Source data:
* L-3-Aminobutyryl-CoA <=> Crotonoyl-CoA. L-3-Aminobutyryl-CoA <=> Crotonoyl-CoA + Ammonia (R03030, EC 4.3.1.14). Catalysed by 3-aminobutyryl-CoA ammonia-lyase: Psuf_079170.
* D-Proline <=> 1-Pyrroline-2-carboxylate. D-Proline + Oxygen <=> 1-Pyrroline-2-carboxylate + Hydrogen peroxide (R02894, EC 1.4.3.3). Catalysed by D-amino-acid oxidase: Psuf_006270, Psuf_039050.
* D-Lysine <=> (2R,5S)-2,5-Diaminohexanoate (R02852, EC 5.4.3.3). Catalysed by beta-lysine 5,6-aminomutase alpha subunit: Psuf_079150; beta-lysine 5,6-aminomutase beta subunit: Psuf_079160.
* Cadaverine <=> 5-Aminopentanal. Cadaverine + H2O + Oxygen <=> 5-Aminopentanal + Ammonia + Hydrogen peroxide (R06740, EC 1.4.3.21). Catalysed by primary-amine oxidase: Psuf_004010, Psuf_055110.
* D-Serine <=> Pyruvate. D-Serine <=> Pyruvate + Ammonia (R00221, EC 4.3.1.18). Catalysed by D-serine dehydratase: Psuf_021020.
* L-Serine <=> L-Cysteine. L-Serine + Hydrogen sulfide <=> L-Cysteine + H2O (R00891, EC 4.2.1.22). Catalysed by cystathionine beta-synthase: Psuf_042700.
* L-Serine <=> 5,10-Methylenetetrahydromethanopterin. L-Serine + 5,6,7,8-Tetrahydromethanopterin <=> 5,10-Methylenetetrahydromethanopterin + Glycine + H2O (R09099, EC 2.1.2.1). Catalysed by glycine hydroxymethyltransferase: glyA_1, glyA_2.
* D-Glycerate <=> 2-Hydroxy-3-oxopropanoate. D-Glycerate + NAD+ <=> 2-Hydroxy-3-oxopropanoate + NADH + H+ (R01745, EC 1.1.1.60). Catalysed by 2-hydroxy-3-oxopropionate reductase: Psuf_076080.
* D-Glycerate <=> 2-Hydroxy-3-oxopropanoate. D-Glycerate + NADP+ <=> 2-Hydroxy-3-oxopropanoate + NADPH + H+ (R01747, EC 1.1.1.60). Catalysed by 2-hydroxy-3-oxopropionate reductase: Psuf_076080.
* Chitin <=> N-Acetyl-D-glucosamine. Chitin + H2O <=> N-Acetyl-D-glucosamine + Chitin (R01206, EC 3.2.1.14). Catalysed by chitinase: Psuf_012520, Psuf_044340, Psuf_044570, Psuf_076560, Psuf_089480.
* Chitin <=> Chitobiose. Chitin + H2O <=> Chitobiose + Chitin (R02334, EC 3.2.1.14). Catalysed by chitinase: Psuf_012520, Psuf_044340, Psuf_044570, Psuf_076560, Psuf_089480.
* Chitobiose <=> N-Acetyl-D-glucosamine. Chitobiose + H2O <=> 2 N-Acetyl-D-glucosamine (R00022, EC 3.2.1.52). Catalysed by beta-N-acetylhexosaminidase: Psuf_014750, Psuf_047270, Psuf_062740; hexosaminidase: nagZ.
* Uroporphyrinogen I <=> Coproporphyrinogen I. Uroporphyrinogen I <=> Coproporphyrinogen I + 4 CO2 (R04972, EC 4.1.1.37). Catalysed by uroporphyrinogen decarboxylase: hemE.
* Protoporphyrin <=> Magnesium protoporphyrin. ATP + Protoporphyrin + Magnesium cation + H2O <=> ADP + Orthophosphate + Magnesium protoporphyrin + 2 H+ (R03877, EC 6.6.1.1). Catalysed by magnesium chelatase subunit D: chlD (Psuf_062530); magnesium chelatase subunit I: chlI (Psuf_043990).
* Heme <=> Heme O. Heme + H2O + trans,trans-Farnesyl diphosphate <=> Heme O + Diphosphate (R07411, EC 2.5.1.141). Catalysed by heme o synthase: ctaB (Psuf_007450).
* Heme O <=> Heme A. Heme O + H2O + 2 Acceptor <=> Heme A + 2 Reduced acceptor (R07412, EC 1.17.99.9). Catalysed by heme a synthase: Psuf_007420.
* Heme <=> Biliverdin. Heme + 6 Reduced ferredoxin + 3 Oxygen + 6 H+ <=> Biliverdin + Fe2+ + CO + 6 Oxidized ferredoxin + 3 H2O (R11579, EC 1.14.15.20). Catalysed by heme oxygenase (biliverdin-producing, ferredoxin): Psuf_035500.
* Hydroxyproline <=> L-1-Pyrroline-3-hydroxy-5-carboxylate. Hydroxyproline + NAD+ <=> L-1-Pyrroline-3-hydroxy-5-carboxylate + NADH + H+ (R03291, EC 1.5.1.2). Catalysed by pyrroline-5-carboxylate reductase: proC.
* Hydroxyproline <=> L-1-Pyrroline-3-hydroxy-5-carboxylate. Hydroxyproline + NADP+ <=> L-1-Pyrroline-3-hydroxy-5-carboxylate + NADPH + H+ (R03293, EC 1.5.1.2). Catalysed by pyrroline-5-carboxylate reductase: proC.
* L-Proline <=> D-Proline (R01255, EC 5.1.1.4). Catalysed by proline racemase: Psuf_015450.
* alpha-D-Ribose 1-phosphate <=> D-Ribose 5-phosphate (R01057, EC 5.4.2.2). Catalysed by phosphoglucomutase: Psuf_023640.
* UMP <=> UTP. UTP + H2O <=> UMP + Diphosphate (R00662, EC 3.6.1.-). Catalysed by nucleoside triphosphate pyrophosphatase: Psuf_025530.
* UMP <=> Uridine. UMP + H2O <=> Uridine + Orthophosphate (R00963, EC 3.1.3.5). Catalysed by 5'-nucleotidase: Psuf_041700; 5'-nucleotidase: Psuf_006780; 5'/3'-nucleotidase: surE.
* UMP <=> Uracil. UMP + Diphosphate <=> Uracil + 5-Phospho-alpha-D-ribose 1-diphosphate (R00966, EC 2.4.2.9). Catalysed by uracil phosphoribosyltransferase: upp (Psuf_025830); pyrimidine operon attenuation protein / uracil phosphoribosyltransferase: Psuf_063770.
* UMP <=> Uridine. UTP + Uridine <=> UDP + UMP (R00967). Catalysed by uridine kinase: Psuf_078360, Psuf_094270.
* UMP <=> Uridine. GTP + Uridine <=> GDP + UMP (R00968, EC 2.7.1.48). Catalysed by uridine kinase: Psuf_078360, Psuf_094270.
* UMP <=> Uridine. ITP + Uridine <=> IDP + UMP (R00970). Catalysed by uridine kinase: Psuf_078360, Psuf_094270.
* UMP <=> Uridine. dGTP + Uridine <=> dGDP + UMP (R01880). Catalysed by uridine kinase: Psuf_078360, Psuf_094270.
* UMP <=> Uridine. dTTP + Uridine <=> dTDP + UMP (R02097). Catalysed by uridine kinase: Psuf_078360, Psuf_094270.
* UMP <=> Uridine. dCTP + Uridine <=> dCDP + UMP (R02327). Catalysed by uridine kinase: Psuf_078360, Psuf_094270.
* UMP <=> Uridine. dUTP + Uridine <=> dUDP + UMP (R02332). Catalysed by uridine kinase: Psuf_078360, Psuf_094270.
* Riboflavin <=> FMN. FMN + H2O <=> Riboflavin + Orthophosphate (R00548, EC 3.1.3.102). Catalysed by FMN hydrolase / 5-amino-6-(5-phospho-D-ribitylamino)uracil phosphatase: Psuf_029010.
* Thiamin diphosphate <=> Thiamin monophosphate. Thiamin diphosphate + H2O <=> Thiamin monophosphate + Orthophosphate (R00615, EC 3.6.1.-). Catalysed by ribosome biogenesis GTPase / thiamine phosphate phosphatase: Psuf_007680, rsgA.
* Thiamin diphosphate <=> Thiamin triphosphate. Thiamin diphosphate + ADP <=> Thiamin triphosphate + AMP (R11319, EC 2.7.4.3). Catalysed by adenylate kinase: adk_1, adk_2.
* Inositol 1-phosphate <=> myo-Inositol. Inositol 1-phosphate + H2O <=> myo-Inositol + Orthophosphate (R01185, EC 3.1.3.25). Catalysed by myo-inositol-1(or 4)-monophosphatase: suhB.
* myo-Inositol <=> 2,4,6/3,5-Pentahydroxycyclohexanone. myo-Inositol + NAD+ <=> 2,4,6/3,5-Pentahydroxycyclohexanone + NADH + H+ (R01183, EC 1.1.1.18). Catalysed by myo-inositol 2-dehydrogenase / D-chiro-inositol 1-dehydrogenase: Psuf_088560.
* 5-Deoxy-D-glucuronate <=> 2-Deoxy-5-keto-D-gluconic acid (R08503, EC 5.3.1.30). Catalysed by 5-deoxy-glucuronate isomerase: Psuf_005690.
* 1-Phosphatidyl-D-myo-inositol <=> Phosphatidyl-myo-inositol monomannoside. GDP-D-mannose + 1-Phosphatidyl-D-myo-inositol <=> GDP + Phosphatidyl-myo-inositol monomannoside (R12038, EC 2.4.1.345). Catalysed by phosphatidyl-myo-inositol alpha-mannosyltransferase: Psuf_046800, Psuf_062980.
* Triacylated phosphatidyl-myo-inositol monomannoside <=> Triacylated phosphatidyl-myo-inositol dimannoside. GDP-D-mannose + Triacylated phosphatidyl-myo-inositol monomannoside <=> GDP + Triacylated phosphatidyl-myo-inositol dimannoside (R12041, EC 2.4.1.346). Catalysed by phosphatidyl-myo-inositol dimannoside synthase: Psuf_012870, Psuf_014950.
* Triacylated phosphatidyl-myo-inositol dimannoside <=> Triacylated phosphatidyl-myo-inositol trimannoside. GDP-D-mannose + Triacylated phosphatidyl-myo-inositol dimannoside <=> GDP + Triacylated phosphatidyl-myo-inositol trimannoside (R11994, EC 2.4.1.-). Catalysed by alpha-1,6-mannosyltransferase: Psuf_022450.
* Phosphatidyl-myo-inositol monomannoside <=> Phosphatidyl-myo-inositol dimannoside. GDP-D-mannose + Phosphatidyl-myo-inositol monomannoside <=> GDP + Phosphatidyl-myo-inositol dimannoside (R12040, EC 2.4.1.346). Catalysed by phosphatidyl-myo-inositol dimannoside synthase: Psuf_012870, Psuf_014950.
* Menaquinone <=> Menaquinol. Menaquinone + H+ + NADH <=> Menaquinol + NAD+ (R02964, EC 1.6.5.2). Catalysed by NAD(P)H dehydrogenase (quinone): wrbA (Psuf_075260); NAD(P)H dehydrogenase (quinone): Psuf_014880, Psuf_077310.
* 4-Hydroxybenzoate <=> 4-Hydroxybenzaldehyde. 4-Hydroxybenzaldehyde + NAD+ + H2O <=> 4-Hydroxybenzoate + NADH + H+ (R01293, EC 1.2.1.28). Catalysed by benzaldehyde dehydrogenase (NAD): Psuf_049780.
* 4-Hydroxybenzoate <=> 3,4-Dihydroxybenzoate. 4-Hydroxybenzoate + Oxygen + NADPH + H+ <=> 3,4-Dihydroxybenzoate + NADP+ + H2O (R01298, EC 1.14.13.2). Catalysed by p-hydroxybenzoate 3-monooxygenase: pobA (Psuf_036740).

# Directions for this task:
In the answer, the lines from the first line of the data above through the line containing "D-Glycerate + NADP+" must appear exactly as written, with nothing else.

# Output of the task:
* L-3-Aminobutyryl-CoA <=> Crotonoyl-CoA. L-3-Aminobutyryl-CoA <=> Crotonoyl-CoA + Ammonia (R03030, EC 4.3.1.14). Catalysed by 3-aminobutyryl-CoA ammonia-lyase: Psuf_079170.
* D-Proline <=> 1-Pyrroline-2-carboxylate. D-Proline + Oxygen <=> 1-Pyrroline-2-carboxylate + Hydrogen peroxide (R02894, EC 1.4.3.3). Catalysed by D-amino-acid oxidase: Psuf_006270, Psuf_039050.
* D-Lysine <=> (2R,5S)-2,5-Diaminohexanoate (R02852, EC 5.4.3.3). Catalysed by beta-lysine 5,6-aminomutase alpha subunit: Psuf_079150; beta-lysine 5,6-aminomutase beta subunit: Psuf_079160.
* Cadaverine <=> 5-Aminopentanal. Cadaverine + H2O + Oxygen <=> 5-Aminopentanal + Ammonia + Hydrogen peroxide (R06740, EC 1.4.3.21). Catalysed by primary-amine oxidase: Psuf_004010, Psuf_055110.
* D-Serine <=> Pyruvate. D-Serine <=> Pyruvate + Ammonia (R00221, EC 4.3.1.18). Catalysed by D-serine dehydratase: Psuf_021020.
* L-Serine <=> L-Cysteine. L-Serine + Hydrogen sulfide <=> L-Cysteine + H2O (R00891, EC 4.2.1.22). Catalysed by cystathionine beta-synthase: Psuf_042700.
* L-Serine <=> 5,10-Methylenetetrahydromethanopterin. L-Serine + 5,6,7,8-Tetrahydromethanopterin <=> 5,10-Methylenetetrahydromethanopterin + Glycine + H2O (R09099, EC 2.1.2.1). Catalysed by glycine hydroxymethyltransferase: glyA_1, glyA_2.
* D-Glycerate <=> 2-Hydroxy-3-oxopropanoate. D-Glycerate + NAD+ <=> 2-Hydroxy-3-oxopropanoate + NADH + H+ (R01745, EC 1.1.1.60). Catalysed by 2-hydroxy-3-oxopropionate reductase: Psuf_076080.
* D-Glycerate <=> 2-Hydroxy-3-oxopropanoate. D-Glycerate + NADP+ <=> 2-Hydroxy-3-oxopropanoate + NADPH + H+ (R01747, EC 1.1.1.60). Catalysed by 2-hydroxy-3-oxopropionate reductase: Psuf_076080.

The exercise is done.